■ ABOUT THIS EXERCISE ■
Only the lines from the one with "- harman (MNXM11747;" through the end of the material, both ends included, should be retyped exactly.

___ PROVIDED MATERIAL

MNXR103685: RE2477

Reaction: S-adenosyl-L-homocysteine (MNXM1102167) + harman (MNXM11747) + H(+) (MNXM1) = S-adenosyl-L-methionine (MNXM1363767) + beta-carboline (MNXM43781)
Mass and charge balanced.
Compounds:
- S-adenosyl-L-homocysteine (MNXM1102167; chebi:57856), C14H20N6O5S, charge 0, SMILES NC1=NC=NC2=C1N=CN2[C@@H]1O[C@H](CSCC[C@H]([NH3+])C(=O)[O-])[C@@H](O)[C@H]1O
- harman (MNXM11747; chebi:5623), C12H10N2, charge 0, SMILES CC1=C2NC3=C(C=CC=C3)C2=CC=N1
- H(+) (MNXM1; mnx:PROTON), H, charge 1, SMILES [H+]
- S-adenosyl-L-methionine (MNXM1363767; chebi:59789), C15H23N6O5S, charge 1, SMILES C[S+](CC[C@H]([NH3+])C(=O)[O-])C[C@H]1O[C@@H](N2C=NC3=C2N=CN=C3N)[C@H](O)[C@@H]1O
- beta-carboline (MNXM43781; chebi:109895), C11H8N2, charge 0, SMILES C1=CC2=C(C=C1)C1=C(C=NC=C1)N2

The same reaction in each source database:
- BiGG RE2477C (RE2477): S-Adenosyl-L-homocysteine + H+ + Harman = S-Adenosyl-L-methionine + Beta-carboline
- VMH RE2477C: S-Adenosyl-L-methionine + beta-carboline => h + S-Adenosyl-L-homocysteine + Harman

______

■ RESPONSE ■
- harman (MNXM11747; chebi:5623), C12H10N2, charge 0, SMILES CC1=C2NC3=C(C=CC=C3)C2=CC=N1
- H(+) (MNXM1; mnx:PROTON), H, charge 1, SMILES [H+]
- S-adenosyl-L-methionine (MNXM1363767; chebi:59789), C15H23N6O5S, charge 1, SMILES C[S+](CC[C@H]([NH3+])C(=O)[O-])C[C@H]1O[C@@H](N2C=NC3=C2N=CN=C3N)[C@H](O)[C@@H]1O
- beta-carboline (MNXM43781; chebi:109895), C11H8N2, charge 0, SMILES C1=CC2=C(C=C1)C1=C(C=NC=C1)N2

The same reaction in each source database:
- BiGG RE2477C (RE2477): S-Adenosyl-L-homocysteine + H+ + Harman = S-Adenosyl-L-methionine + Beta-carboline
- VMH RE2477C: S-Adenosyl-L-methionine + beta-carboline => h + S-Adenosyl-L-homocysteine + Harman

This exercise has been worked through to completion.